Return, from the lines below, each one that includes the word "NADPH".

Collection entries
========================

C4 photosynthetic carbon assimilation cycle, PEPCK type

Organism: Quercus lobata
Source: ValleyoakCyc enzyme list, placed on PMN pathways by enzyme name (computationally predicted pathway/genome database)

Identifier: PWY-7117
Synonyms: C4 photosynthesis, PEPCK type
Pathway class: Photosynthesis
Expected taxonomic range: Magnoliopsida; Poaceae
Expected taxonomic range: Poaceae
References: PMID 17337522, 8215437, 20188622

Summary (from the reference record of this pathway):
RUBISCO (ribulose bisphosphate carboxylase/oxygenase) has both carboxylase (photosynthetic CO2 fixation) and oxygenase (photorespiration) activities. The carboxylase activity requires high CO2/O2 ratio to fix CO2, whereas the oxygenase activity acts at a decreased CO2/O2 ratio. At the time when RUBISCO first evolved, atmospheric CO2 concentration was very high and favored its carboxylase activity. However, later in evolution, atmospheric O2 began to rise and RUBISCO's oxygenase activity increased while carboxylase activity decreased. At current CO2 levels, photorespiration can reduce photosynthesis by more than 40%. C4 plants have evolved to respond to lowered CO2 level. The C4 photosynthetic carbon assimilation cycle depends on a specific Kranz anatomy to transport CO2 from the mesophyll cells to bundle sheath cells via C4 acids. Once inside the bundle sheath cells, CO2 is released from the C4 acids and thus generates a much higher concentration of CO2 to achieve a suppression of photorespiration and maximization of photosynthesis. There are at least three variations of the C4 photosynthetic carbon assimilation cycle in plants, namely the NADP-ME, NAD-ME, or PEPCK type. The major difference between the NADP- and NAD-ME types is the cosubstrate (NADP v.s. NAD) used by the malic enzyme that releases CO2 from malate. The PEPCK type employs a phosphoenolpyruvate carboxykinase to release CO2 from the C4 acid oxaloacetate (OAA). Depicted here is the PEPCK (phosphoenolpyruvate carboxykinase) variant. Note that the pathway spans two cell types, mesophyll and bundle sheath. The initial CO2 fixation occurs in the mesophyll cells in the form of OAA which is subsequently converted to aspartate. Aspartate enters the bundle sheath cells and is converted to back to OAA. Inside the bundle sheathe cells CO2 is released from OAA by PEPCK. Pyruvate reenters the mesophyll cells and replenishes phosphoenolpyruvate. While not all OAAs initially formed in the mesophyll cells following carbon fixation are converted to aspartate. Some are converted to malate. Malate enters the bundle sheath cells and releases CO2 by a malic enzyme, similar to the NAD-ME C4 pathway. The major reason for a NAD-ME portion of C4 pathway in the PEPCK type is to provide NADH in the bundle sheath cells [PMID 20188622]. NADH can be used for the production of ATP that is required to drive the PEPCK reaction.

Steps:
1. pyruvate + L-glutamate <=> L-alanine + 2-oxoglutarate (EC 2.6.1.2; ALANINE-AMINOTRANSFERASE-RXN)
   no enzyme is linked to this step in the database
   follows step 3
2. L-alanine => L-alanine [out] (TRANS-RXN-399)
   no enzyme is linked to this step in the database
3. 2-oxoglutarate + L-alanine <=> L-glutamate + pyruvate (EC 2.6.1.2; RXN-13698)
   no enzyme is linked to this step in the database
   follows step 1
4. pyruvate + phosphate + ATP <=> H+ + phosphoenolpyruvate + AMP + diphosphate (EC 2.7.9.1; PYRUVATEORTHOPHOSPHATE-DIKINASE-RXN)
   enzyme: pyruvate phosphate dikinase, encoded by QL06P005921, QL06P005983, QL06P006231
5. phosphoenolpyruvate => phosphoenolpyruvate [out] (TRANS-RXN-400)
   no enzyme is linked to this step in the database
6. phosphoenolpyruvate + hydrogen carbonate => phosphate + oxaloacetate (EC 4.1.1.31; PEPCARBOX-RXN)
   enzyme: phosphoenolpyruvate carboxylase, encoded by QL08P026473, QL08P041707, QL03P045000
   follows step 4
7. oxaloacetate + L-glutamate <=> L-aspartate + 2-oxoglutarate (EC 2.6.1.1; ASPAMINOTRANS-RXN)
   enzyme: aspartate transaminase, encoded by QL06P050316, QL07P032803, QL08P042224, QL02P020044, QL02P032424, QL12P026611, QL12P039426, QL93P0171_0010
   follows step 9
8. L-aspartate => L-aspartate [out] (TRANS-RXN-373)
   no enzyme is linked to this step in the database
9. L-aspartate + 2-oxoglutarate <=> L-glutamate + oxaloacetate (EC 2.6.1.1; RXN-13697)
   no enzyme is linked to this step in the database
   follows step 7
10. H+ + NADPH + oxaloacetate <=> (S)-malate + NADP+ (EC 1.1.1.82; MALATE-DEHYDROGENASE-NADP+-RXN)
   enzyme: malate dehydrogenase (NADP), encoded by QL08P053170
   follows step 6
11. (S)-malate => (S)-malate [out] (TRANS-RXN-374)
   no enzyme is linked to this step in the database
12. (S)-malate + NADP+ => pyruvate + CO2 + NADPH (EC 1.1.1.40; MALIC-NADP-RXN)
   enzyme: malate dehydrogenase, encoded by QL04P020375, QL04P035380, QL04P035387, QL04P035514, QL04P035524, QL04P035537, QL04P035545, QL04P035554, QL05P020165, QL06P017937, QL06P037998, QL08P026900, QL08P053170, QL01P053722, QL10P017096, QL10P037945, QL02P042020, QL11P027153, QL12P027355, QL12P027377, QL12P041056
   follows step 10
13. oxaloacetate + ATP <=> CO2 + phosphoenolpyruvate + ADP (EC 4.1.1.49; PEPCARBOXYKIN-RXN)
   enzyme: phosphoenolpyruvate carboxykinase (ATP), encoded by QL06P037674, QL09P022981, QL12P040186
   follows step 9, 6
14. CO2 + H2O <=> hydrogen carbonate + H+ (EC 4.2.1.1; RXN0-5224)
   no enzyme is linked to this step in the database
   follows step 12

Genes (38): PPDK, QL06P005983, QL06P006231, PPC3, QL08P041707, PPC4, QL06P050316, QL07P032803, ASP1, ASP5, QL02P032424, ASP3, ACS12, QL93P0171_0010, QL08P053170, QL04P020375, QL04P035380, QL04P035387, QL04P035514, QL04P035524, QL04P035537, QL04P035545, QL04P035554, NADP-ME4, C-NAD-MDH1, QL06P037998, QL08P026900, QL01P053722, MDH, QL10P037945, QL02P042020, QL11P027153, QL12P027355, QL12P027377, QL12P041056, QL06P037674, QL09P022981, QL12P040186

========================

• _Exercise answer_
10. H+ + NADPH + oxaloacetate <=> (S)-malate + NADP+ (EC 1.1.1.82; MALATE-DEHYDROGENASE-NADP+-RXN)
12. (S)-malate + NADP+ => pyruvate + CO2 + NADPH (EC 1.1.1.40; MALIC-NADP-RXN)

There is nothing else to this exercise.